Earlier this week, President George W. Bush and President Bill Clinton sat down for a discussion on decision-making and leadership while unveiling...

Earlier this week, President George W. Bush and President Bill Clinton sat down for a discussion on decision-making and leadership while unveiling an unprecedented collaboration between their presidential centers, as well as the George H.W. Bush and Lyndon B. Johnson presidential centers. The program, Presidential Leadership Scholars, is an executive-style education series that will connect participants with the best minds in leadership studies and study the insights of the former presidents and people who served with them.

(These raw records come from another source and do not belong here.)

# Xpo7
Organism: Rattus norvegicus (translated from human by orthology)
Identifier: F1LQM9

Regulation collected from pathway and interaction resources:
- D4A5V8 acts on Xpo7 [HPRD, PhosphoPoint, SPIKE; PMID 16169070]
- Foxp3 regulates transcription of Xpo7 [HTRIdb; PMID 20554955]
- Binding partners, no direction known: A6J711 [HPRD, SPIKE; PMID 11024021, 17145710]; Ddx19b [HPRD, SPIKE; PMID 16169070]; Ran [HINT, HuRI, SPIKE; PMID 11024021, 17145710]
AGORA2 Centipeda periodontii DSM 2778: Arginine and proline metabolism
Organism: Centipeda periodontii DSM 2778
15 reactions and 17 genes.

1. 5-deoxyadenosine nuclosidase (5DOAN)
   5-Deoxyadenosine + Water → 5-deoxyribose + Adenine  (cytosol)

2. acetylornithine transaminase (ACOTA), EC 2.6.1.11
   N(2)-acetyl-L-ornithine + 2-Oxoglutarate ⇌ 2-acetamido-5-oxopentanoate + L-glutamate  (cytosol)
   Genes: HMPREF9081_RS06970 or HMPREF9081_RS04970

3. glutamate 5-kinase (GLU5K), EC 2.7.2.11
   ATP + L-glutamate → ADP + L-Glutamate 5-phosphate  (cytosol)
   Genes: HMPREF9081_RS06845

4. Glutamate-5-semialdehyde dehydrogenase, reversible (G5SDr), EC 1.2.1.41
   L-Glutamate 5-phosphate + proton + Nicotinamide adenine dinucleotide phosphate - reduced ⇌ L-Glutamate 5-semialdehyde + Nicotinamide adenine dinucleotide phosphate + hydrogenphosphate  (cytosol)
   Genes: HMPREF9081_RS06840

5. ornithine transacetylase (ORNTAC), EC 2.3.1.35
   N(2)-acetyl-L-ornithine + L-glutamate ⇌ N-acetyl-L-glutamate(2-) + Ornithine  (cytosol)
   Genes: HMPREF9081_RS06980

6. acetylglutamate kinase (ACGK), EC 2.7.2.8
   N-acetyl-L-glutamate(2-) + ATP → N-acetyl-L-gamma-glutamyl phosphate(3-) + ADP  (cytosol)
   Genes: HMPREF9081_RS06975

7. Adenosylmethionine Decarboxylase (ADMDC), EC 4.1.1.50
   S-Adenosyl-L-methionine + proton → S-Adenosylmethioninamine + Carbon dioxide  (cytosol)
   Genes: HMPREF9081_RS05975

8. arginine decarboxylase (ARGDC), EC 4.1.1.19
   L-arginine + proton → agmatinium(2+) + Carbon dioxide  (cytosol)
   Genes: HMPREF9081_RS04005 or HMPREF9081_RS07575

9. agmatinase (AGMT), EC 3.5.3.11
   agmatinium(2+) + Water → Putrescine + Urea  (cytosol)
   Genes: HMPREF9081_RS07565

10. Carbamate kinase (CBMKr), EC 2.7.2.2
   ATP + Carbon dioxide + Ammonium ⇌ ADP + Carbamoyl phosphate + 2 proton  (cytosol)
   Genes: HMPREF9081_RS12060

11. L-Erythro-4-Hydroxyglutamate:2-Oxoglutarate Aminotransferase (EHGLAT), EC 2.6.1.1
   2-Oxoglutarate + erythro-4-hydroxy-L-glutamate(1-) → 4-hydroxy-2-oxoglutarate(2-) + L-glutamate  (cytosol)
   Genes: HMPREF9081_RS07275 or HMPREF9081_RS10125 or HMPREF9081_RS08675

12. 2-dehydro-3-deoxy-phosphogluconate aldolase (DDPGA), EC 4.1.2.14
   4-hydroxy-2-oxoglutarate(2-) ⇌ glyoxylate + Pyruvate  (cytosol)
   Genes: HMPREF9081_RS02350 and HMPREF9081_RS02350

13. 5-Methylthioribose-1-Phosphate Isomerase (MTRI), EC 5.3.1.23
   5-Methylthio-5-deoxy-D-ribose 1-phosphate ⇌ 5-Methylthio-5-deoxy-D-ribulose 1-phosphate  (cytosol)
   Genes: HMPREF9081_RS04150

14. L-ProlineNADP+ 5-oxidoreductase (P5CRyr), EC 1.5.1.2
   Nicotinamide adenine dinucleotide phosphate + L-proline ⇌ 1-Pyrroline-5-carboxylate + 2 proton + Nicotinamide adenine dinucleotide phosphate - reduced  (cytosol)
   Genes: HMPREF9081_RS05180

15. L-ProlineNAD+ 5-Oxidoreductase (PRO1x), EC 1.5.1.2, 1.5.99.8
   Nicotinamide adenine dinucleotide + L-proline → 1-Pyrroline-5-carboxylate + 2 proton + Nicotinamide adenine dinucleotide - reduced  (cytosol)
   Genes: HMPREF9081_RS05180

Genes: HMPREF9081_RS06975, HMPREF9081_RS06970, HMPREF9081_RS04970, HMPREF9081_RS05975, HMPREF9081_RS07565, HMPREF9081_RS04005, HMPREF9081_RS07575, HMPREF9081_RS12060, HMPREF9081_RS02350, HMPREF9081_RS07275, HMPREF9081_RS10125, HMPREF9081_RS08675, HMPREF9081_RS06840, HMPREF9081_RS06845, HMPREF9081_RS04150, HMPREF9081_RS06980, HMPREF9081_RS05180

“We want people from all walks of life and different political persuasions,” President Bush said. “We want people who have shown the capacity to succeed. People who work hard, and who work with others in a good way.” And as President Clinton said, the program aims to show how to “have vigorous debate, serious disagreements, knock-down, drag-out fights, and somehow come to ultimately a resolution that enables the country to keep moving forward.”

In other news, a recent Washington Post piece reports on the latest incarnation of the struggles to make sure both the United States and Mexico get their rightful share of water from the Rio Grande River. Water is essential to the economy of North America, but weather patterns over the last decade or more have presented challenges for the shared management of water by the two countries. The water from the Rio Grande specifically has been a continuing irritant in the bilateral relationship and, for neither country, is it a trivial issue.

U.S. and Mexican officials reportedly continue to seek common ground on how to resolve the issue. It is another reminder of the intertwined reality of the continent and how the importance of thinking in terms of a continental approach to managing shared resources in ways that respect national sovereignty while enhancing the well-being of our fellow citizens.